Siempre que pienso en Rusia me acuerdo de Miss Melilla 2001 que, preguntada por el embajador de dicho país sobre qué sabía del mismo, contestó que en Rusia había gente maravillosa y algunos cambios en el tema de política. Aquella contestación sirvió para que nos riésemos de Miss Melilla durante años, aunque yo no tengo demasiado claro cuánto sabíamos los demás sobre ese país desde el final de la Guerra Fría y la caída del Muro de Berlín, el último capítulo de Historia Contemporánea de mi libro de Bachillerato.

Si a Miss Melilla le hubiesen preguntado hoy qué sabe de Rusia, seguro que se le ocurre contestar que es el país en que se pueden pegar palizas a mujeres, niños y ancianos bajo el amparo de la ley, el país en que la comunidad homosexual es maltratada y humillada públicamente, donde hay un control férreo de Internet y de las redes sociales, un país en que la desigualdad económica es la mayor del mundo (dos tercios de la riqueza están en manos de multimillonarios), el país en que los enemigos políticos desaparecen misteriosamente y del que Trump se quiere hacer amigo.

Rusia lleva demasiado tiempo pareciéndose a una dictadura y Vladimir Putin comportándose como un déspota de manual

Pero, ¿por qué sabemos tanto de Rusia últimamente? Prácticamente no hay semana en que no salga alguna noticia escandalosa sobre Rusia y sus múltiples violaciones de los derechos humanos. Cuando masacraban Chechenia y, más recientemente, conseguían la anexión de Crimea, no hubo tanto revuelo. Las redes sociales, expertas en difundir teorías conspiranoicas, apuntan ya a una campaña de desprestigio desde los medios occidentales para preparar un posible ataque al gigante ruso. Nos avisan de que se está allanando el terreno para convertir a los rusos en malos y tener vía libre para justificar futuras agresiones y bloqueos al país. O mucho nos toman el pelo, o las noticias, que se han publicado hasta en los medios de comunicación más progresistas e independientes, son ciertas. Lo raro no es saber de Rusia, lo raro es que hasta hace bien poco no conocíamos mucho más del funcionamiento del gigante vecino que Miss Melilla, a pesar de ser un país con enorme influencia geoestratégica en todo el mundo y con una población que roza los 150 millones de personas.
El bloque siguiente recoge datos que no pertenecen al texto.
MapMan bin: Protein homeostasis > protein quality control > ER Quality Control (ERQC) machinery
Species: Vaccinium macrocarpon
Database: MapMan bin assignment (PLAZA 5.0)
Identifier: 19.1.1
Parent terms: is a Protein homeostasis > protein quality control
Child terms with annotated genes: Protein homeostasis > protein quality control > ER Quality Control (ERQC) machinery > calnexin/calreticulin chaperone system (11); Protein homeostasis > protein quality control > ER Quality Control (ERQC) machinery > BiP chaperone system (11)

Protein homeostasis > protein quality control > ER Quality Control (ERQC) machinery > calnexin/calreticulin chaperone system (11):
vmacro19358, vmacro18409, vmacro16772, vmacro19572, vmacro16768, vmacro00614, vmacro19736, vmacro19102, vmacro01557, vmacro08401, vmacro19883

Protein homeostasis > protein quality control > ER Quality Control (ERQC) machinery > BiP chaperone system (11):
- vmacro16953
- vmacro03690
- vmacro15832
- vmacro19047
- vmacro15977
- vmacro20300
- vmacro20042
- vmacro16858
- vmacro08751
- vmacro15121
- vmacro18914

Rusia lleva demasiado tiempo pareciéndose a una dictadura y Vladimir Putin comportándose como un déspota de manual y un ególatra chalado obsesionado por extender sus fronteras más allá de su imaginación, bajo el silencio cómplice de Occidente y de las Naciones Unidas. Durante las dos décadas que lleva en el poder, Putin sólo dejó de ser presidente cuatro años, para pasar a ser primer ministro. La vigente legislatura lo mantendrá en el poder, al menos, hasta 2018. Durante su último mandato los exiliados políticos no dejaron de crecer.

El buenismo occidental pierde la legitimidad cuando se cuestiona a si mismo criticando regímenes autoritarios

El buenismo occidental pierde la legitimidad cuando se cuestiona a si mismo criticando regímenes autoritarios. Estaría bien preguntar a los homosexuales refugiados en España qué opinan del gobierno ruso, o a los padres de mismo sexo que quieren adoptar niños allí, a los adversarios políticos que intentan ejercer la democracia o a los pocos periodistas que aún tienen el valor de ejercer su profesión de manera más o menos libre en el país.

No temo la supuesta avalancha de las noticias de Rusia, temo la realidad rusa y las consecuencias sobre su población. Temo a Putin igual que temo a Trump, porque estos dos tipos son de verdad y gobiernan un mundo lleno de botones rojos. Temo que nos estén bañando con las noticias esperpénticas sobre el comportamiento del gobierno ruso con la única justificación de advertirnos que, en el fondo, podríamos estar mucho peor. Y temo el vodka con limón, que deja una resaca horrible.